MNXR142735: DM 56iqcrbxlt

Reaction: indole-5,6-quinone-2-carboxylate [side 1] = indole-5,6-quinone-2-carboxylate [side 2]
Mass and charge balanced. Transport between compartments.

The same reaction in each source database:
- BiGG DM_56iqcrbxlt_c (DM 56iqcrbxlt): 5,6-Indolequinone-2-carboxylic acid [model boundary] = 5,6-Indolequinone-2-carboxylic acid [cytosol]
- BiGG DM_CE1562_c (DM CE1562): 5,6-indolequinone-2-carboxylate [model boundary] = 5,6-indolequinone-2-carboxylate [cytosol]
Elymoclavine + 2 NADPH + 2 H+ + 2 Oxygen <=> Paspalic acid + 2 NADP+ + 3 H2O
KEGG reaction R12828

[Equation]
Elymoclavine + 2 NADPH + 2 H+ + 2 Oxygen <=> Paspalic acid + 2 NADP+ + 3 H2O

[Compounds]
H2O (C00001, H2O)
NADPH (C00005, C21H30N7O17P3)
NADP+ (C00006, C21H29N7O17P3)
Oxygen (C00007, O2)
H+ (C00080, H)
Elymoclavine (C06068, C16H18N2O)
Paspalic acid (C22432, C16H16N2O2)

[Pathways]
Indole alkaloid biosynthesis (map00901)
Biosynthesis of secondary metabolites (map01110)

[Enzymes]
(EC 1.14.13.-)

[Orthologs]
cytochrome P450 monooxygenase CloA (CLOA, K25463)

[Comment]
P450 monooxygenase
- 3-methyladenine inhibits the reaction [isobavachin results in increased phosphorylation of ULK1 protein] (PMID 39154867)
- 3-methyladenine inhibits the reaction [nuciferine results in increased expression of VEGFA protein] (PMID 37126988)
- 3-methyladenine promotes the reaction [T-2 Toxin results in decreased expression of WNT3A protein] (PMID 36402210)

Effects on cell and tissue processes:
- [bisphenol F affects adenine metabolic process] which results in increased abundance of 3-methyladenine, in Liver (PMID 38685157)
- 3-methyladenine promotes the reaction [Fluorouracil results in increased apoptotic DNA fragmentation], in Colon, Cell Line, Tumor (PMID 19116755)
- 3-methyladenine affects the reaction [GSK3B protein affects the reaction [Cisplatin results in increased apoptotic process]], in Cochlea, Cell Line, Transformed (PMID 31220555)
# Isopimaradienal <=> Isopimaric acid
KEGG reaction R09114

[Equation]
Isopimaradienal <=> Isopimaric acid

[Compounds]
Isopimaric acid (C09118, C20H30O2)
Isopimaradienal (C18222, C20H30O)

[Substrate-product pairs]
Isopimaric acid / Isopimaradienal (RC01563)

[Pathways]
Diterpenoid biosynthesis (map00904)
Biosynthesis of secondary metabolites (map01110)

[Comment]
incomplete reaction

□ □ □

• [EXERCISE BRIEF]: Return the listing above in full, character for character.

• [RESPONSE]:
MNXR142735: DM 56iqcrbxlt

Reaction: indole-5,6-quinone-2-carboxylate [side 1] = indole-5,6-quinone-2-carboxylate [side 2]
Mass and charge balanced. Transport between compartments.

The same reaction in each source database:
- BiGG DM_56iqcrbxlt_c (DM 56iqcrbxlt): 5,6-Indolequinone-2-carboxylic acid [model boundary] = 5,6-Indolequinone-2-carboxylic acid [cytosol]
- BiGG DM_CE1562_c (DM CE1562): 5,6-indolequinone-2-carboxylate [model boundary] = 5,6-indolequinone-2-carboxylate [cytosol]
Elymoclavine + 2 NADPH + 2 H+ + 2 Oxygen <=> Paspalic acid + 2 NADP+ + 3 H2O
KEGG reaction R12828

[Equation]
Elymoclavine + 2 NADPH + 2 H+ + 2 Oxygen <=> Paspalic acid + 2 NADP+ + 3 H2O

[Compounds]
H2O (C00001, H2O)
NADPH (C00005, C21H30N7O17P3)
NADP+ (C00006, C21H29N7O17P3)
Oxygen (C00007, O2)
H+ (C00080, H)
Elymoclavine (C06068, C16H18N2O)
Paspalic acid (C22432, C16H16N2O2)

[Pathways]
Indole alkaloid biosynthesis (map00901)
Biosynthesis of secondary metabolites (map01110)

[Enzymes]
(EC 1.14.13.-)

[Orthologs]
cytochrome P450 monooxygenase CloA (CLOA, K25463)

[Comment]
P450 monooxygenase
- 3-methyladenine inhibits the reaction [isobavachin results in increased phosphorylation of ULK1 protein] (PMID 39154867)
- 3-methyladenine inhibits the reaction [nuciferine results in increased expression of VEGFA protein] (PMID 37126988)
- 3-methyladenine promotes the reaction [T-2 Toxin results in decreased expression of WNT3A protein] (PMID 36402210)

Effects on cell and tissue processes:
- [bisphenol F affects adenine metabolic process] which results in increased abundance of 3-methyladenine, in Liver (PMID 38685157)
- 3-methyladenine promotes the reaction [Fluorouracil results in increased apoptotic DNA fragmentation], in Colon, Cell Line, Tumor (PMID 19116755)
- 3-methyladenine affects the reaction [GSK3B protein affects the reaction [Cisplatin results in increased apoptotic process]], in Cochlea, Cell Line, Transformed (PMID 31220555)
# Isopimaradienal <=> Isopimaric acid
KEGG reaction R09114

[Equation]
Isopimaradienal <=> Isopimaric acid

[Compounds]
Isopimaric acid (C09118, C20H30O2)
Isopimaradienal (C18222, C20H30O)

[Substrate-product pairs]
Isopimaric acid / Isopimaradienal (RC01563)

[Pathways]
Diterpenoid biosynthesis (map00904)
Biosynthesis of secondary metabolites (map01110)

[Comment]
incomplete reaction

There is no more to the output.